▶ **PROBLEM**:
Examine each line of the listing below. Copy those in which the string "charge" appears.

▶ **EXTRACTED MATERIAL**:
MNXR176572: GcvH:[lipoyl domain] amidotransferase

Reaction: Lipoyl-Protein (MNXM741257) + a [glycine-cleavage complex H protein] N6-octanoyl-L-lysine (MNXM97429) = a [lipoyl-carrier protein] N6-octanoyl-L-lysine (MNXM8958) + [glycine cleavage system lipoyl-carrier protein]-L-lysine (MNXM97327)
Not balanced or not checked.
EC numbers: 2.3.1.-

The same reaction in each source database:
- ModelSEED rxn23335 (GcvH:[lipoyl domain] amidotransferase; RXN-13036.c): Lipoyl-Protein + Octanoylated-Gcv-H = Gcv-H + Octanoylated-domains
Milrinone
Cavia porcellus, Comparative Toxicogenomics Database, MeSH D020105

Effects on cell and tissue processes:
- Milrinone affects regulation of the force of heart contraction by chemical signal, in Cardiovascular System (PMID 24189130)
Reaction: 3'-S-hydroxy-pravastatin-tetranor (MNXM744434) [side 1] = 3'-S-hydroxy-pravastatin-tetranor (MNXM744434) [side 2]
Mass and charge balanced. Transport between compartments.
Compounds:
- 3'-S-hydroxy-pravastatin-tetranor (MNXM744434; biggM:3hpvstet), C19H27NaO6, charge 0, SMILES CC(O)C(C)C(=O)OC1CC(O)C=C2C=CC(C)C(CCC(=O)O[Na])C21

The same reaction in each source database:
- BiGG: 3'-S-hydroxy-pravastatin-tetranor [extracellular] = 3'-S-hydroxy-pravastatin-tetranor [cytosol]
- BiGG: 3'-S-hydroxy-pravastatin-tetranor [model boundary] = 3'-S-hydroxy-pravastatin-tetranor [extracellular]

Names: Exit of 3-S-hydroxy-pravastatin-tetranor into hepatic vein; Exchange reaction of 3-S-hydroxy-pravastatin-tetranor in hepatic vein

Source identifiers: BiGG 3HPVSTETtev, BiGG EX_3hpvstet_e
MetaNetX MNXR156358
- D-Fructose 6-phosphate + H2O -> D-Fructose + Phosphate in the default. D-fructose 6-phosphate phosphatase, encoded by I6J27_09605 or I6J27_11710 or I6J27_04140. MetaNetX MNXR99077.
- ATP + D-Fructose 6-phosphate -> ADP + D-Fructose 1,6-bisphosphate + H+ in the default. Phosphofructokinase (EC 2.7.1.11), encoded by I6J27_10445. Rhea 16109, 16110; MetaNetX MNXR102507.
- D-Glucose 6-phosphate <-> D-Fructose 6-phosphate in the default. Glucose-6-phosphate isomerase (EC 5.3.1.9), encoded by I6J27_12020. MetaNetX MNXR102535.
- D-Fructose + Phosphoenolpyruvate -> D-Fructose 6-phosphate + Pyruvate in the default. Fructose transport via PEP:Pyr PTS (f6p generating), encoded by I6J27_08285. MetaNetX MNXR99662.
- D-Fructose (fru_e) <-> D-Fructose (fru_p) in the default. D-fructose transport via diffusion (extracellular to periplasm), no gene assigned. MetaNetX MNXR99663.
- D-Fructose + Phosphoenolpyruvate -> D-Fructose 1-phosphate + Pyruvate in the default. D-fructose transport via PEP:Pyr PTS (periplasm), encoded by I6J27_08295. MetaNetX MNXR99661.
- Fumarate (fum_p) + 3 H+ (h_p) -> Fumarate (fum_c) + 3 H+ (h_c) in the default. Fumarate transport via proton symport (3 H) (periplasm), encoded by I6J27_09265 or I6J27_09585 or I6J27_00750. MetaNetX MNXR99712.
- Fumarate (fum_e) + H+ (h_e) -> Fumarate (fum_c) + H+ (h_c) in the default. Fumarate reversible transport via symport, encoded by I6J27_10610. MetaNetX MNXR99713.
- Sn-Glycero-3-phosphoethanolamine (g3pe_e) <-> Sn-Glycero-3-phosphoethanolamine (g3pe_p) in the default. Glycero-3-phosphoethanolamine transport via diffusion (extracellular to periplasm), no gene assigned. MetaNetX MNXR99884.
- ATP + Sn-Glycero-3-phosphoethanolamine + H2O -> ADP + Sn-Glycero-3-phosphoethanolamine + H+ + Phosphate in the default. Sn-glycerol-3-phosphoethanolamine transport via ABC system (periplasm), no gene assigned. MetaNetX MNXR99883.
- L-Glutamate 5-phosphate + H+ + NADH -> L-Glutamate 5-semialdehyde + NAD+ + Phosphate in the default. Glutamate 5 semialdehyde dehydrogenase (EC 1.2.1.41), encoded by I6J27_06350. MetaNetX MNXR99898.
- D-Galactose (gal_e) <-> D-Galactose (gal_p) in the default. D-galactose transport via diffusion (extracellular to periplasm), no gene assigned. Rhea 34915, 34916; MetaNetX MNXR100025.
- ATP + D-Galactose + H2O -> ADP + D-Galactose + H+ + Phosphate in the default. D-galactose transport via ABC system (periplasm) (EC 3.6.3.17), encoded by I6J27_05690. MetaNetX MNXR100023.
- D-Galactose (gal_p) + H+ (h_p) -> D-Galactose (gal_c) + H+ (h_c) in the default. D-galactose transport in via proton symport (periplasm), encoded by I6J27_05505. Rhea 29019, 29020; MetaNetX MNXR100026.
- D-Glucosamine + Phosphoenolpyruvate -> D-Glucosamine 6-phosphate + Pyruvate in the default. D-glucosamine transport via PEP:Pyr PTS, encoded by I6J27_08280 and I6J27_08295. MetaNetX MNXR100034.
- Guanosine 3'-diphosphate 5'-triphosphate + H2O -> GTP + Diphosphate + H+ in the default. Guanosine 3'-diphosphate 5'-triphosphate 3'-diphosphatase (EC 3.1.7.2), no gene assigned. Rhea 33055, 33056; MetaNetX MNXR100094.
- D-Gluconate (glcn__D_e) + H+ (h_e) -> D-Gluconate (glcn__D_c) + H+ (h_c) in the default. D-gluconate transport via proton symport, reversible, encoded by I6J27_12975. Rhea 28831, 28832; MetaNetX MNXR100209.
- D-Gluconate (glcn__D_e) <-> D-Gluconate (glcn__D_p) in the default. D-gluconate transport via diffusion (extracellular to periplasm), no gene assigned. MetaNetX MNXR100210.
- D-Gluconate (glcn__D_p) + H+ (h_p) -> D-Gluconate (glcn__D_c) + H+ (h_c) in the default. D-gluconate transport via proton symport, reversible (periplasm), encoded by I6J27_12975. Rhea 28831, 28832; MetaNetX MNXR100209.
- D-Glucuronate (glcur_e) <-> D-Glucuronate (glcur_p) in the default. D-glucuronat transport via diffusion (extracellular to periplasm), no gene assigned. MetaNetX MNXR100235.
- D-Glucuronate (glcur_p) + H+ (h_p) -> D-Glucuronate (glcur_c) + H+ (h_c) in the default. D-glucuronate transport via proton symport, reversible (periplasm), encoded by I6J27_10965. Rhea 28955, 28956; MetaNetX MNXR100234.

▶ **SOLUTION FOR THIS PROBLEM**:
Mass and charge balanced. Transport between compartments.
- 3'-S-hydroxy-pravastatin-tetranor (MNXM744434; biggM:3hpvstet), C19H27NaO6, charge 0, SMILES CC(O)C(C)C(=O)OC1CC(O)C=C2C=CC(C)C(CCC(=O)O[Na])C21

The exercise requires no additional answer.